「格差是正を念頭に置いた制度の構築を」
〜令和2年の政策の方向〜

 令和2年の新年を迎え、皆様には安らかにお過ごしのことと推察申し上げます。私は代議士生活8年目を迎え、自らが正しいと考える政策を、地元の声、社会の情勢をしっかりと踏まえ、推進して参りたいと考えています。そのような意味で、私は、これからの時代、各種制度を考えていくうえで、格差是正という観点をより重視した政策に重点を置いていくべきだと考えています。その理由は、次のようなものです。

 グローバリズムが世界を席巻したと思った途端に、反グローバリズムの動きが世界で湧き上がっています。グローバリズムの旗手であったはずの米国が自国第一主義を前面に掲げて外交政策を打っています。何より皮肉なことに現在グローバリズムを最も熱心に訴えているのは中国という有様にはびっくりします。

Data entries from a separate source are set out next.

Organism: Escherichia coli
Category: Protein Pathway / Gene Regulatory; Transport/Degradation; Cellular Response

Summary:
The manXYZ operon in E. coli contains three genes that encode for different components of the sugar phosphotransferase system (PTS system) enzyme II. This enzyme is involved specifcally in the transport of mannose. This operon can be activated by the cAMP-activated global transcriptional regulator CRP (CAP), which binds to a site upstream from the promoter. Because of its location, the promoter of this operon is considered a class II promoter, meaning that the binding site for CAP overlaps the site where RNA polymerase binds. The first gene in the operon, manX, encodes the PTS system mannose-specific EIIAB component protein with an A and B domain that are linked. The protein is a dimer in the cell, and is found in the inner membrane of the bacteria, as it is a protein that allows mannose to enter the cell. The second gene, manY, encodes the mannose permease IIC component, which is found in the cell's inner membrane as part of the permease complex. The protein products of manX and manY are required for lambda phage infection of the cell, as they likely form the pore that allows for its DNA to penetrate the cell. The final gene, manZ, encodes the mannose permease IID component. This protein is found in the cell's inner membrane along with the other two components, and is responsible for forming the transmembrane channel, along with the ManY protein.

Proteins:
DNA-directed RNA polymerase subunit beta (rpoB, P0A8V2); DNA-directed RNA polymerase subunit beta' (rpoC, P0A8T7); cAMP-activated global transcriptional regulator CRP (crp, P0ACJ8); RNA polymerase, sigma 70 (sigma D) factor (rpoD, P00579); DNA-directed RNA polymerase subunit alpha (rpoA, P0A7Z4)

Metabolites:
cAMP

Reactions and transport:
1. RNA polymerase sigma 70 (rpoC, rpoB, rpoA, rpoD) => RNA polymerase sigma 70 (rpoC, rpoB, rpoA, rpoD) (the change is not specified)
2. RNA polymerase sigma 70 (rpoC, rpoB, rpoA, rpoD) => Promoter + RNA polymerase sigma 70 (rpoC, rpoB, rpoA, rpoD)
3. cAMP + 2 cAMP-activated global transcriptional regulator CRP (crp) => CRP-cAMP DNA-binding transcriptional dual regulator (crp)

References:
PMID 1848637, PMID 15520470, PMID 8978616, PMID 2951378, PMID 9097040, PMID 9278503, PMID 6280141, PMID 6280140

Pathway: Operon: Mannose Uptake (SMP0002192, PW002260)
Curated chemical-gene interactions, Comparative Toxicogenomics Database
Organism: organism not stated

Effects on cell and tissue processes:
- the compound inhibits the reaction [Pseudechis venom results in decreased blood coagulation], in Plasma (PMID 35788045)

Compound: prinomastat (MeSH C113282)
rno-miR-200c-5p
Rattus norvegicus, miRTarBase

Content: experimentally tested microRNA to target interactions; genes are those of the organism named

Repressed targets with strong evidence (1):
- Errfi1 (ERBB receptor feedback inhibitor 1): Luciferase reporter assay, qRT-PCR, Western blot (site CTAGCGGCCGCTGGTTCCTATTCAGTATTTCCTGGGGATTG, CTAGCGGCCGCTGGTTCCTATTACTCGCGTCCTGGGGATTG); PMID 26466330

 何がそれをなさしめたのか、それを突き詰めていくと、グローバリズム下での格差拡大という社会現実であることは多くの識者が指摘しています。故に令和の時代の政策は、如何に格差拡大を抑制するか、ということにあると考えなければなりません。それが乱暴なポピュリズムの浸透を抑止し、世界の自由民主主義を守ることにつながるのだという観点に立っています。

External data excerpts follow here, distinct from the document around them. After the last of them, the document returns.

A biochemical reaction

[Equation]
2'-N-Acetylparomamine + H2O <=> Paromamine + Acetate

[Compounds]
H2O (C00001, H2O)
Acetate (C00033, C2H4O2)
Paromamine (C01743, C12H25N3O7)
2'-N-Acetylparomamine (C17582, C14H27N3O8)

[Substrate-product pairs]
Paromamine / 2'-N-Acetylparomamine (RC00166)
Acetate / 2'-N-Acetylparomamine (RC00300)

[Pathways]
Neomycin, kanamycin and gentamicin biosynthesis (map00524)
Biosynthesis of secondary metabolites (map01110)

The reaction described above: 2'-N-acetylparomamine hydrolase (acetate-forming)
KEGG reaction R08895

[Enzymes]
2'-N-acetylparomamine deacetylase (EC 3.5.1.112)

[Orthologs]
2'-N-acetylparomamine deacetylase (btrD, K13551)
2'-N-acetylparomamine deacetylase / 2'''-acetyl-6'''-hydroxyneomycin deacetylase (neoL, K17078)

[Cross-references]
RHEA: 34034

[References]
Truman AW et al. Characterization of the enzyme BtrD from Bacillus circulans and revision of its functional assignment in the biosynthesis of butirosin. Angew Chem Int Ed Engl 46:1462-4 (2007) PMID:17226887
oleandomycin biosynthesis (MetaCyc pathway)

7 reactions in ModelSEED biochemistry, ordered through shared intermediates.

1. 6 NADPH + Acetyl-CoA + 12 H+ + 6 D-methylmalonyl-CoA => H2O + 6 NADP + 7 CoA + 6 CO2 + 8,8a-Deoxyoleandolide
  8,8a-deoxyoleandolide synthase, rxn23244; EC 2.3.1.-
2. NADPH + O2 + 8,8a-Deoxyoleandolide => H2O + NADP + H+ + Oleandolide
  R06454, rxn04315; EC 1.14.13.-
3. dTDP-L-olivose + Oleandolide <=> H+ + dTDP + L-Olivosyl-oleandolide
  R06455, rxn04316; EC 2.4.1.-; dG'0 -4.0 +/- 0.7 kcal/mol (eQuilibrator)
4. S-Adenosyl-L-methionine + L-Olivosyl-oleandolide <=> S-Adenosyl-homocysteine + H+ + L-Oleandrosyl-oleandolide
  S-adenosyl-L-methionine:L-olivosyl-oleandolide B 3-O-methyltransferase, rxn04317; EC 2.1.1.239
5. dTDP-D-desosamine + L-Oleandrosyl-oleandolide <=> H+ + dTDP + Romicil
  R06457, rxn04318; EC 2.4.1.-
6. dTDP-alpha-D-desosamine + L-Oleandrosyl-oleandolide <=> H+ + dTDP + Romicil
  unnamed reaction, rxn39725; dG'0 -4.8 +/- 0.7 kcal/mol (eQuilibrator)
7. O2 + 8,8a-Deoxyoleandolide => H2O + Oleandolide
  unnamed reaction, rxn48247

Classes: Macrolide Antibiotic Biosynthesis; Antibiotic Biosynthesis; Secondary Metabolite Biosynthesis
Species
- MKKK [compartment]: symbol species_1; initial 300
- MKKK_P [compartment]: symbol species_2; initial 0
- MKK [compartment]: symbol species_3; initial 1200
- MKK_P [compartment]: symbol species_4; initial 0
- MKK_PP [compartment]: symbol species_5; initial 0
- MK [compartment]: symbol species_6; initial 1200
- MK_P [compartment]: symbol species_7; initial 0
- MK_PP [compartment]: symbol species_8; initial 0
- P1 [compartment]: symbol species_9; initial 100
- P2 [compartment]: symbol species_10; initial 200
- Sig [compartment]: symbol species_11; initial 10

Reactions
1. 1: MKKK [compartment] => MKKK_P [compartment]
   modifiers: Sig [compartment] (raises the rate), MKKK [compartment]
   rate = compartment_1 * function_4_1_1(k1, parameter_1, species_1, species_11)
   with k1 = 0.2
2. 2: MKKK_P [compartment] => MKKK [compartment]
   modifiers: MKKK [compartment], P1 [compartment] (raises the rate), MKK_PP [compartment] (lowers the rate), MKK_P [compartment] (lowers the rate), MKK [compartment], MKKK_P [compartment]
   rate = compartment_1 * function_4_2_1(k2a, parameter_11, parameter_2, parameter_5, parameter_6, species_1, species_2, species_3, species_4, species_5, species_9)
   with k2a = 0.01
3. 3: MKK [compartment] => MKK_P [compartment]
   modifiers: MKKK_P [compartment] (raises the rate), MKK_P [compartment], MKK [compartment]
   rate = compartment_1 * function_4_3_1(k3, parameter_3, parameter_4, species_2, species_3, species_4)
   with k3 = 0.1
4. 4: MKK_P [compartment] => MKK_PP [compartment]
   modifiers: MKKK_P [compartment] (raises the rate), MKK [compartment] (lowers the rate), MKK_P [compartment]
   rate = compartment_1 * function_4_4_1(k4, parameter_3, parameter_4, species_2, species_3, species_4)
   with k4 = 0.1
5. 5: MKK_PP [compartment] => MKK_P [compartment]
   modifiers: MKK_P [compartment], MK_P [compartment] (lowers the rate), MK_PP [compartment] (lowers the rate), P1 [compartment] (raises the rate), MKK [compartment], MK [compartment], MKKK [compartment], MKKK_P [compartment] (lowers the rate), P2 [compartment] (raises the rate), MKK_PP [compartment]
   rate = compartment_1 * function_4_5_1(k5a, k5b, parameter_10, parameter_11, parameter_12, parameter_13, parameter_14, parameter_2, parameter_5, parameter_6, parameter_9, species_1, species_10, species_2, species_3, species_4, species_5, species_6, species_7, species_8, species_9)
   with k5a = 0.1, k5b = 0.1
6. 6: MKK_P [compartment] => MKK [compartment]
   modifiers: P1 [compartment] (raises the rate), MKK_PP [compartment] (lowers the rate), MK_P [compartment] (lowers the rate), MK_PP [compartment] (lowers the rate), MKK [compartment], MK [compartment], MKKK [compartment], MKKK_P [compartment] (lowers the rate), P2 [compartment] (raises the rate), MKK_P [compartment]
   rate = compartment_1 * function_4_6_1(k6a, k6b, parameter_10, parameter_11, parameter_12, parameter_13, parameter_14, parameter_2, parameter_5, parameter_6, parameter_9, species_1, species_10, species_2, species_3, species_4, species_5, species_6, species_7, species_8, species_9)
   with k6a = 0.1, k6b = 0.1
7. 7: MK [compartment] => MK_P [compartment]
   modifiers: MKK_PP [compartment] (raises the rate), MK_P [compartment], MK [compartment]
   rate = compartment_1 * function_4_7_1(k7, parameter_7, parameter_8, species_5, species_6, species_7)
   with k7 = 0.1
8. 8: MK_P [compartment] => MK_PP [compartment]
   modifiers: MKK_PP [compartment] (raises the rate), MK [compartment] (lowers the rate), MK_P [compartment]
   rate = compartment_1 * function_4_8_1(k7, parameter_7, parameter_8, species_5, species_6, species_7)
   with k7 = 0.1
9. 9: MK_PP [compartment] => MK_P [compartment]
   modifiers: MKK_PP [compartment] (lowers the rate), MKK_P [compartment] (lowers the rate), MK_P [compartment], MKK [compartment], MK [compartment], P2 [compartment] (raises the rate), MK_PP [compartment]
   rate = compartment_1 * function_4_9_1(k9b, parameter_10, parameter_12, parameter_13, parameter_14, parameter_9, species_10, species_3, species_4, species_5, species_6, species_7, species_8)
   with k9b = 0.1
10. 10: MK_P [compartment] => MK [compartment]
   modifiers: MKK_PP [compartment] (lowers the rate), MKK_P [compartment] (lowers the rate), MK_PP [compartment] (lowers the rate), MKK [compartment], MK [compartment], P2 [compartment] (raises the rate), MK_P [compartment]
   rate = compartment_1 * function_4_10_1(k10b, parameter_10, parameter_12, parameter_13, parameter_14, parameter_9, species_10, species_3, species_4, species_5, species_6, species_7, species_8)
   with k10b = 0.1

Functions
- function_4_1_1(k1, parameter_1, species_1, species_11) = k1 * species_11 * species_1 / (parameter_1 + species_1)
- function_4_2_1(k2a, parameter_11, parameter_2, parameter_5, parameter_6, species_1, species_2, species_3, species_4, species_5, species_9) = k2a * species_2 * species_9 / parameter_2 / (1 + species_2 / parameter_2 + species_1 / parameter_11 + species_5 / parameter_5 + species_4 / parameter_6 + species_3 / parameter_11)
- function_4_3_1(k3, parameter_3, parameter_4, species_2, species_3, species_4) = k3 * species_2 * species_3 / parameter_3 / (1 + species_3 / parameter_3 + species_4 / parameter_4)
- function_4_4_1(k4, parameter_3, parameter_4, species_2, species_3, species_4) = k4 * species_2 * species_4 / parameter_4 / (1 + species_3 / parameter_3 + species_4 / parameter_4)
- function_4_5_1(k5a, k5b, parameter_10, parameter_11, parameter_12, parameter_13, parameter_14, parameter_2, parameter_5, parameter_6, parameter_9, species_1, species_10, species_2, species_3, species_4, species_5, species_6, species_7, species_8, species_9) = k5a * species_9 * species_5 / parameter_5 / (1 + species_2 / parameter_2 + species_1 / parameter_11 + species_5 / parameter_5 + species_4 / parameter_6 + species_3 / parameter_11) + k5b * species_10 * species_5 / parameter_13 / (1 + species_5 / parameter_13 + species_4 / parameter_14 + species_3 / parameter_12 + species_6 / parameter_12 + species_7 / parameter_10 + species_8 / parameter_9)
- function_4_6_1(k6a, k6b, parameter_10, parameter_11, parameter_12, parameter_13, parameter_14, parameter_2, parameter_5, parameter_6, parameter_9, species_1, species_10, species_2, species_3, species_4, species_5, species_6, species_7, species_8, species_9) = k6a * species_9 * species_4 / parameter_6 / (1 + species_2 / parameter_2 + species_1 / parameter_11 + species_5 / parameter_5 + species_4 / parameter_6 + species_3 / parameter_11) + k6b * species_10 * species_4 / parameter_14 / (1 + species_5 / parameter_13 + species_4 / parameter_14 + species_3 / parameter_12 + species_6 / parameter_12 + species_7 / parameter_10 + species_8 / parameter_9)
- function_4_7_1(k7, parameter_7, parameter_8, species_5, species_6, species_7) = k7 * species_5 * species_6 / parameter_7 / (1 + species_6 / parameter_7 + species_7 / parameter_8)
- function_4_8_1(k7, parameter_7, parameter_8, species_5, species_6, species_7) = k7 * species_5 * species_7 / parameter_8 / (1 + species_6 / parameter_7 + species_7 / parameter_8)
- function_4_9_1(k9b, parameter_10, parameter_12, parameter_13, parameter_14, parameter_9, species_10, species_3, species_4, species_5, species_6, species_7, species_8) = k9b * species_10 * species_8 / parameter_9 / (1 + species_5 / parameter_13 + species_4 / parameter_14 + species_3 / parameter_12 + species_6 / parameter_12 + species_7 / parameter_10 + species_8 / parameter_9)
- function_4_10_1(k10b, parameter_10, parameter_12, parameter_13, parameter_14, parameter_9, species_10, species_3, species_4, species_5, species_6, species_7, species_8) = k10b * species_10 * species_7 / parameter_10 / (1 + species_5 / parameter_13 + species_4 / parameter_14 + species_3 / parameter_12 + species_6 / parameter_12 + species_7 / parameter_10 + species_8 / parameter_9)

Parameters
parameter_1 (K1) = 30; parameter_2 (K2a) = 30; parameter_3 (K3) = 30; parameter_4 (K4) = 30; parameter_5 (K5a) = 30; parameter_6 (K6a) = 30; parameter_7 (K7) = 30; parameter_8 (K8) = 30; parameter_9 (K9b) = 30; parameter_10 (K10b) = 30; parameter_11 (Kse1) = 3e+51; parameter_12 (Kse2) = 3e+51
parameter_13 (K5b) = 30; parameter_14 (K6b) = 30

Events
- event_1: when time > 600, set species_11 = 0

 税制、予算、国の制度もその観点から再構築が必要となります。これまでの税制改正の動きは所得税制のフラット化、法人税率の引き下げ、消費税の引き上げは、どちらかというと経済成長や競争力を高める目的の元での制度改正の積み重ねでした。その結果はどのようなものであったのか、「格差」の観点からの検証も必要です。もちろん格差の問題は、税制だけではなく社会保障支出を含めた歳出も含め、トータルで見てゆく必要があるのは言うまでもありませんが、これからは、一種の倫理観を踏まえた税制、予算、制度の在り方について突っ込んだ議論が必要になってくると考えられます。

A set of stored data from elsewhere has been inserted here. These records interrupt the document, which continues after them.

Curated chemical-gene interactions, Comparative Toxicogenomics Database
Organism: Mus musculus

Interactions in context:
- the compound inhibits the reaction [deoxynivalenol results in increased secretion of CCK protein] (PMID 25787141)
- the compound inhibits the reaction [deoxynivalenol results in increased secretion of GCG protein alternative form] (PMID 25787141)
- the compound inhibits the reaction [bisphenol A results in increased expression of IL4 protein] (PMID 12709020)
- the compound inhibits the reaction [nonylphenol results in increased expression of IL4 protein] (PMID 12709020)

Effects on cell and tissue processes:
- [the compound co-treated with Tetrodotoxin co-treated with Calcium] results in decreased monoatomic ion transport, in Ganglia, Spinal, Neurons, Cells, Cultured (PMID 2416944)
- the compound results in decreased monoatomic ion transport, in Ganglia, Spinal, Neurons, Cells, Cultured (PMID 2416944)

Compound: Nitrendipine (MeSH D009568)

 法人税引き下げの結果大企業の内部留保が積み上がっていること、金融所得課税が富裕層優遇となっていること、消費税が経済的弱者にどのような影響を及ぼしているのか否か、これらを検証し出口を見出す必要があります。その一方で大都市と地方の格差の問題も注目しなければなりません。私は令和2年度の税制改正の議論の中で、東京一極集中是正税制の在り方について議論を始めるべきと訴えました。併せて、最低賃金の水準が都会が高く地方が低い現状は東京一極集中を国の制度で促進しているようなものだとも訴えましたが、残念ながら自民党のとりまとめの中で正面から取り上げられることはありませんでした。しかし、こうした視点も格差是正の一環であると考え、今後の議論の展開に臨んでまいりたいと思います。